- [What to work on] Which of the lines below hold the word "oxidase"? Pull each of them out.

** Records provided follows **

One subsystem of iEC1368_DH5a, a genome-scale metabolic model of Escherichia coli DH5[alpha]: 14 reactions and 15 genes.
The model file names no subsystems; reactions are grouped by the subsystem or pathway that their identifiers have in BiGG, VMH, KEGG or MetaCyc.

1. D-serine dehydrogenase
   Nicotinamide adenine dinucleotide phosphate + D-Serine <-> 2-Aminomalonate semialdehyde + H+ + Nicotinamide adenine dinucleotide phosphate - reduced  (cytosol)
   Genes: YdfG
   Rhea 30107, 30109; MetaNetX MNXR97797

2. L-serine dehydrogenase, EC 1.1.1.276
   Nicotinamide adenine dinucleotide phosphate + L-Serine <-> 2-Aminomalonate semialdehyde + H+ + Nicotinamide adenine dinucleotide phosphate - reduced  (cytosol)
   Genes: YdfG
   Rhea 21596, 21599; KEGG R06126; MetaNetX MNXR101242

3. Glycerate kinase, EC 2.7.1.31, 2.7.1.165
   ATP + (R)-Glycerate -> D-Glycerate 2-phosphate + ADP + H+  (cytosol)
   Genes: GarK
   Rhea 27380, 27378; KEGG R08572; MetaNetX MNXR100329

4. N-methyltryptophan oxidase, EC 1.5.3.2
   N-Methyltryptophan + H2O + O2 -> Formaldehyde + Hydrogen peroxide + L-Tryptophan  (cytosol)
   Genes: SolA
   Rhea 28009, 28008; MetaNetX MNXR101761

5. Phosphoglycerate dehydrogenase, EC 1.1.1.95
   3-Phospho-D-glycerate + Nicotinamide adenine dinucleotide -> 3-Phosphohydroxypyruvate + H+ + Nicotinamide adenine dinucleotide - reduced  (cytosol)
   Genes: SerA
   Rhea 12644, 12643; KEGG R01513; MetaNetX MNXR102527

6. Phosphoserine transaminase, EC 2.6.1.52
   3-Phosphohydroxypyruvate + L-Glutamate -> 2-Oxoglutarate + O-Phospho-L-serine  (cytosol)
   Genes: SerC
   Rhea 14331, 14329; KEGG R04173; MetaNetX MNXR103225

7. Phosphoserine phosphatase (L-serine), EC 3.1.3.3
   H2O + O-Phospho-L-serine -> Phosphate + L-Serine  (cytosol)
   Genes: SerB
   Rhea 21208, 21211; KEGG R00582; MetaNetX MNXR103260

8. Glycine hydroxymethyltransferase, reversible, EC 2.1.2.1
   L-Serine + 5,6,7,8-Tetrahydrofolate <-> Glycine + H2O + 5,10-Methylenetetrahydrofolate  (cytosol)
   Genes: GlyA
   Rhea 15481, 15483; KEGG R00945; MetaNetX MNXR100142

9. Glycine C-acetyltransferase, EC 2.3.1.29, 2.3.1.37
   Acetyl-CoA + Glycine <-> L-2-Amino-3-oxobutanoate + Coenzyme A  (cytosol)
   Genes: Kbl
   Rhea 20736, 20737; KEGG R00371; MetaNetX MNXR100313

10. L-serine deaminase, EC 4.3.1.15, 4.3.1.19, 4.3.1.17
   L-Serine -> Ammonium + Pyruvate  (cytosol)
   Genes: TdcG or SdaA or SdaB or TnaA
   Rhea 19170, 19169; KEGG R00220, R00223; MetaNetX MNXR104339

11. Phospho-L-serine phosphatase (periplasmic), EC 3.1.3.3
   H2O + O-Phospho-L-serine -> Phosphate + L-Serine  (periplasm)
   Genes: AphA
   Rhea 21208, 21211; KEGG R00582; MetaNetX MNXR103260

12. Sarcosine oxidase, EC 1.5.3.1
   H2O + O2 + Sarcosine -> Formaldehyde + Glycine + Hydrogen peroxide  (cytosol)
   Genes: SolA
   Rhea 13315, 13314; KEGG R00610; MetaNetX MNXR104272

13. D-serine deaminase, EC 4.3.1.18
   D-Serine -> Ammonium + Pyruvate  (cytosol)
   Genes: DsdA
   Rhea 13980, 13979; KEGG R00221; MetaNetX MNXR104338

14. L-threonine dehydrogenase, EC 1.1.1.103
   Nicotinamide adenine dinucleotide + L-Threonine -> L-2-Amino-3-oxobutanoate + H+ + Nicotinamide adenine dinucleotide - reduced  (cytosol)
   Genes: Tdh
   Rhea 13161, 13164; KEGG R01465; MetaNetX MNXR103402

Subsystem: Glycine and Serine Metabolism
CDK15 (Homo sapiens): relations recorded in Comparative Toxicogenomics Database
Pathway Commons computed the links between genes from records about chemicals. Many just mean that two genes share a chemical or a treatment in the cited papers.

CDK15 is affected by Aflatoxin B2 alpha [PMID 30157460]; CGP 52608 [PMID 28238834]; S-(1,2-dichlorovinyl)-L-cysteine [PMID 35811015]; aflatoxin B1 [PMID 30157460]; aristolochic acid A [PMID 33212167]; benzo[a]pyrene [PMID 27901495, 30157460]; benzo[e]pyrene [PMID 30157460]; bisphenol A [PMID 31601247]; cadmium atom [PMID 35301059]; lipopolysaccharide [PMID 35811015]; malathion [PMID 37047231]; methapyrilene [PMID 30157460]; methylisothiazolinone [PMID 31629900]; nickel atom [PMID 24768652, 25583101]; niclosamide [PMID 36318118]; p-chloromercuribenzoic acid [PMID 27188386]; paracetamol [PMID 26690555]; valproic acid [PMID 29154799].
CDK15 is in a complex with RORA.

** End of Records provided **

- [Answer to this task]
4. N-methyltryptophan oxidase, EC 1.5.3.2
12. Sarcosine oxidase, EC 1.5.3.1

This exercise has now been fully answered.